_The input_.
'''

Gut microbiome atlas model msp_1035: Arginine and proline metabolism
Organism: Mobilibacterium timonense (metagenomic species pangenome msp_1035)
22 reactions.
The model file names no subsystems; reactions are grouped by the subsystem or pathway that their identifiers have in BiGG, VMH, KEGG or MetaCyc.

1. L-Arginine carboxy-lyase, EC 4.1.1.19
   L-Arginine + H+ => CO2 + Agmatine  (cytosol)

2. N2-Acetyl-L-ornithine:2-oxoglutarate aminotransferase, EC 2.6.1.11
   2-Oxoglutarate + N-Acetylornithine <=> L-Glutamate + 2-Acetamido-5-oxopentanoate  (cytosol)

3. Acetyl-CoA:L-glutamate N-acetyltransferase, EC 2.3.1.1
   Acetyl-CoA + L-Glutamate => CoA + H+ + N-Acetyl-L-glutamate  (cytosol)

4. N2-Acetyl-L-ornithine:L-glutamate N-acetyltransferase, EC 2.3.1.35
   L-Glutamate + N-Acetylornithine <=> Ornithine + N-Acetyl-L-glutamate  (cytosol)

5. L-Ornithine carboxy-lyase, EC 4.1.1.17
   Ornithine + H+ => CO2 + Putrescine  (cytosol)

6. Acetyl-CoA:alkane-alpha,omega-diamine N-acetyltransferase, EC 2.3.1.57
   Acetyl-CoA + Putrescine => CoA + H+ + N-Acetylputrescine  (cytosol)

7. putrescine:2-oxoglutarate aminotransferase, EC 2.6.1.29, 2.6.1.82
   2-Oxoglutarate + Putrescine <=> L-Glutamate + 4-Aminobutanal  (cytosol)

8. 4-Aminobutyraldehyde:NAD+ oxidoreductase, EC 1.2.1.3
   H2O + NADP + 4-Aminobutanal => NADPH + 2 H+ + GABA  (cytosol)

9. 4-aminobutanal:NAD+ 1-oxidoreductase, EC 1.2.1.19, 1.2.1.3
   H2O + NAD + 4-Aminobutanal => NADH + 2 H+ + GABA  (cytosol)

10. L-Ornithine ammonia-lyase(cyclizing), EC 4.3.1.12
   Ornithine => NH3 + H+ + L-Proline  (cytosol)

11. L-Proline:NAD+ 5-oxidoreductase, EC 1.5.1.2
   NAD + L-Proline <=> NADH + H+ + 1-Pyrroline-5-carboxylate  (cytosol)

12. L-Proline:NADP+ 5-oxidoreductase, EC 1.5.1.2
   NADP + L-Proline <=> NADPH + H+ + 1-Pyrroline-5-carboxylate  (cytosol)

13. L-Proline racemase, EC 5.1.1.4
   L-Proline <=> D-Proline  (cytosol)

14. 5-Aminopentanoate:lipoate oxidoreductase (cyclizing), EC 1.4.1.12, 1.21.4.1
   H+ + D-Proline + Dihydrolipoate => 5-Aminopentanoate + Lipoate  (cytosol)

15. Carbamoyl-phosphate:L-ornithine carbamoyltransferase, EC 2.1.3.3
   Ornithine + Carbamoylphosphate => Phosphate + 2 H+ + Citrulline  (cytosol)

16. ATP:N-acetyl-L-glutamate 5-phosphotransferase, EC 2.7.2.8
   ATP + H+ + N-Acetyl-L-glutamate <=> ADP + n-acetylglutamyl-phosphate  (cytosol)

17. N-Acetyl-L-glutamate-5-semialdehyde:NADP+ 5-oxidoreductase, EC 1.2.1.38
   NADP + Phosphate + 2-Acetamido-5-oxopentanoate <=> NADPH + n-acetylglutamyl-phosphate  (cytosol)

18. N-Methylimidazolidine-2,4-dione amidohydrolase (ATP-hydrolysing), EC 3.5.2.14
   2 H2O + ATP + N-Methylhydantoin => ADP + Phosphate + 2 H+ + N-Carbamoylsarcosine  (cytosol)

19. trans-4-Hydroxy-L-proline:NAD+ 5-oxidoreductase, EC 1.5.1.2, 1.5.1.12
   NAD + trans-4-Hydroxy-L-proline <=> NADH + H+ + 3-Hydroxy-L-1-pyrroline-5-carboxylate  (cytosol)

20. trans-4-Hydroxy-L-proline:NADP+ 5-oxidoreductase, EC 1.5.1.2, 1.5.1.12
   NADP + trans-4-Hydroxy-L-proline <=> NADPH + H+ + 3-Hydroxy-L-1-pyrroline-5-carboxylate  (cytosol)

21. trans-L-3-Hydroxyproline hydro-lyase, EC 4.2.1.77
   trans-L-3-Hydroxyproline => H2O + 1-Pyrroline-2-carboxylate  (cytosol)

22. N4-Acetylaminobutanal:NAD+ oxidoreductase, EC 1.2.1.3
   H2O + NAD + N4-Acetylaminobutanal => NADH + 2 H+ + 4-Acetamidobutanoate  (cytosol)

'''

_About this exercise_.
Using the data above, transcribe the lines that run from the line with "The model file" to the line with "L-Arginine + H+", both ends kept, and output nothing else.

_Problem solution_.
The model file names no subsystems; reactions are grouped by the subsystem or pathway that their identifiers have in BiGG, VMH, KEGG or MetaCyc.

1. L-Arginine carboxy-lyase, EC 4.1.1.19
   L-Arginine + H+ => CO2 + Agmatine  (cytosol)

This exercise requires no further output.